▸ **Records provided**
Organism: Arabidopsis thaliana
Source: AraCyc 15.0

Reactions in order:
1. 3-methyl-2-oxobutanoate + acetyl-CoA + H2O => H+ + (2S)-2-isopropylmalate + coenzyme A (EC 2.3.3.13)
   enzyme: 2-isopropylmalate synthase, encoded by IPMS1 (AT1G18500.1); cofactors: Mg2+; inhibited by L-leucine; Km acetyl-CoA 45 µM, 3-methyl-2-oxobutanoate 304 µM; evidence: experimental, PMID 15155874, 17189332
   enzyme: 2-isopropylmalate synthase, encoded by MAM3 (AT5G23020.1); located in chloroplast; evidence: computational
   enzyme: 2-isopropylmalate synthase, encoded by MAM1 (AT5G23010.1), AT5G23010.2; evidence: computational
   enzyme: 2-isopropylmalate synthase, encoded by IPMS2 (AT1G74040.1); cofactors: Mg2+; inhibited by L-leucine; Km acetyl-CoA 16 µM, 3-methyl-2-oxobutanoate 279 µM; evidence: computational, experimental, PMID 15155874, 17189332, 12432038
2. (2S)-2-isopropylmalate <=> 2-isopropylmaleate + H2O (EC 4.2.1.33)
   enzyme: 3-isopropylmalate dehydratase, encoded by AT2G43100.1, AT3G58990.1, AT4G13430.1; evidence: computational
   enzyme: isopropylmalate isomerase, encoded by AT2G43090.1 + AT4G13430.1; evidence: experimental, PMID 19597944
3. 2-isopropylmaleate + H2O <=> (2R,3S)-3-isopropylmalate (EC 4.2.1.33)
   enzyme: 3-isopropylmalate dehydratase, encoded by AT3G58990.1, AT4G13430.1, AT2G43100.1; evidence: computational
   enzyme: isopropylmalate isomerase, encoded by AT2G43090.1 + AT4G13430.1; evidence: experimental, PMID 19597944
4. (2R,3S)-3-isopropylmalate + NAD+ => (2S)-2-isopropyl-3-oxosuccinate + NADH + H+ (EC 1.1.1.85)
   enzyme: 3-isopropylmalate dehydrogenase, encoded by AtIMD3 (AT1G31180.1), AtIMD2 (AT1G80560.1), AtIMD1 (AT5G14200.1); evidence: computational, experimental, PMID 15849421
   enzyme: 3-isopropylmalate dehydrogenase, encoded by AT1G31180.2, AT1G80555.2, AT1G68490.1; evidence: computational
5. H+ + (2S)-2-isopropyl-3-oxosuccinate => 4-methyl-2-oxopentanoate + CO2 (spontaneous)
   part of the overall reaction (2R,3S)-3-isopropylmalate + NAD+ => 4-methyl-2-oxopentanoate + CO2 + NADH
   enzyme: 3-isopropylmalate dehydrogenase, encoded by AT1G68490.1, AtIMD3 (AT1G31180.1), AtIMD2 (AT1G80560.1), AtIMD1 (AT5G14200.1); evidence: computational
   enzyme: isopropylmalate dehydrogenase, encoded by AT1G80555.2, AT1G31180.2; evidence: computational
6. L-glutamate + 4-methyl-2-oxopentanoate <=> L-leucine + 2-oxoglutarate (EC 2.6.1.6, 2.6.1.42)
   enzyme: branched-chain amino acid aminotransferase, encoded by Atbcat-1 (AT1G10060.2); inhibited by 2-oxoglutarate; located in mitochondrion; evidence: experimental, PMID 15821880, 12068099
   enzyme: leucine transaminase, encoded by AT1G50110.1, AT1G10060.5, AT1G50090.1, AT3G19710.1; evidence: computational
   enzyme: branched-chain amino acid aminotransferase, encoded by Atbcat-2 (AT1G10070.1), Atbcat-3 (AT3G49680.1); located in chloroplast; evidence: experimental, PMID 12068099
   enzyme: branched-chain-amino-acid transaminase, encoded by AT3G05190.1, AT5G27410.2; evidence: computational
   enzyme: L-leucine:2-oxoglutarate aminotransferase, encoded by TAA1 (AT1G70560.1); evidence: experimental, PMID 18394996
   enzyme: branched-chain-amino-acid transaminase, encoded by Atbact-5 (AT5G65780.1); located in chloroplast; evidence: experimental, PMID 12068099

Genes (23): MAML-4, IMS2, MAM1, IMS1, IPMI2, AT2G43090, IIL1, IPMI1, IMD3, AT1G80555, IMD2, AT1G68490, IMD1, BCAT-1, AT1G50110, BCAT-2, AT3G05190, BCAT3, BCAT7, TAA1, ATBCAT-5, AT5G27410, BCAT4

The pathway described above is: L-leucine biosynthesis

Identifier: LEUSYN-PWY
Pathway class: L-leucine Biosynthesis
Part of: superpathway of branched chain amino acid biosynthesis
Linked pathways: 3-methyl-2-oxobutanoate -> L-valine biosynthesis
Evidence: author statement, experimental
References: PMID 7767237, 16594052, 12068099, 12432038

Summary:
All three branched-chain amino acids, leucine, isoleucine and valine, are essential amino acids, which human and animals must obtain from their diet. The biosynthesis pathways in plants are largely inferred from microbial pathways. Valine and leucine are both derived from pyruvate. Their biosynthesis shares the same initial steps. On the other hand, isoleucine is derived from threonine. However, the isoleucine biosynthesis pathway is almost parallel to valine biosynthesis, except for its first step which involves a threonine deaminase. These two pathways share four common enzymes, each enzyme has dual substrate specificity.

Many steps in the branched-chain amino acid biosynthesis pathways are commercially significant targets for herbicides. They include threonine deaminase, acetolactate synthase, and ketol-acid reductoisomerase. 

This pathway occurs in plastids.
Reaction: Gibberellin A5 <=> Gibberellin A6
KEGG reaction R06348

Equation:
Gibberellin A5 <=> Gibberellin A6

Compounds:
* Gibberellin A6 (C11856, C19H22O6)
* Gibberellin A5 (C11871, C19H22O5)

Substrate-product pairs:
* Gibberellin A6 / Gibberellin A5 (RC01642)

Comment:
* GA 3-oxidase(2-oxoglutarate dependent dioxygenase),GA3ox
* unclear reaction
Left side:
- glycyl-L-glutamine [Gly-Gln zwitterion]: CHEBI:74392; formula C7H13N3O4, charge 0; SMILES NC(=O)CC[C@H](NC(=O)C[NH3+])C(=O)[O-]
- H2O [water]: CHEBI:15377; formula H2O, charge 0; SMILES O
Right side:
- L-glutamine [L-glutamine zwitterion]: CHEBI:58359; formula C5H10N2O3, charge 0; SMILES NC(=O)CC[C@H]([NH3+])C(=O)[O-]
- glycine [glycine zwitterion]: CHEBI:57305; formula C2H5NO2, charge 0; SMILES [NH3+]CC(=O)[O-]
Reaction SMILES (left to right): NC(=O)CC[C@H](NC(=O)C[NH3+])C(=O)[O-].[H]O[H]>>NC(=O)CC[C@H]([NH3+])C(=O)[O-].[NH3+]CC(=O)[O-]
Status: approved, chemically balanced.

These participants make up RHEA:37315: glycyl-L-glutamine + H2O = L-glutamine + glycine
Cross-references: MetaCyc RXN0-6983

▸ **Goal of the exercise**
Display each line of the data where "chloroplast" occurs.

▸ **Output**
   enzyme: 2-isopropylmalate synthase, encoded by MAM3 (AT5G23020.1); located in chloroplast; evidence: computational
   enzyme: branched-chain amino acid aminotransferase, encoded by Atbcat-2 (AT1G10070.1), Atbcat-3 (AT3G49680.1); located in chloroplast; evidence: experimental, PMID 12068099
   enzyme: branched-chain-amino-acid transaminase, encoded by Atbact-5 (AT5G65780.1); located in chloroplast; evidence: experimental, PMID 12068099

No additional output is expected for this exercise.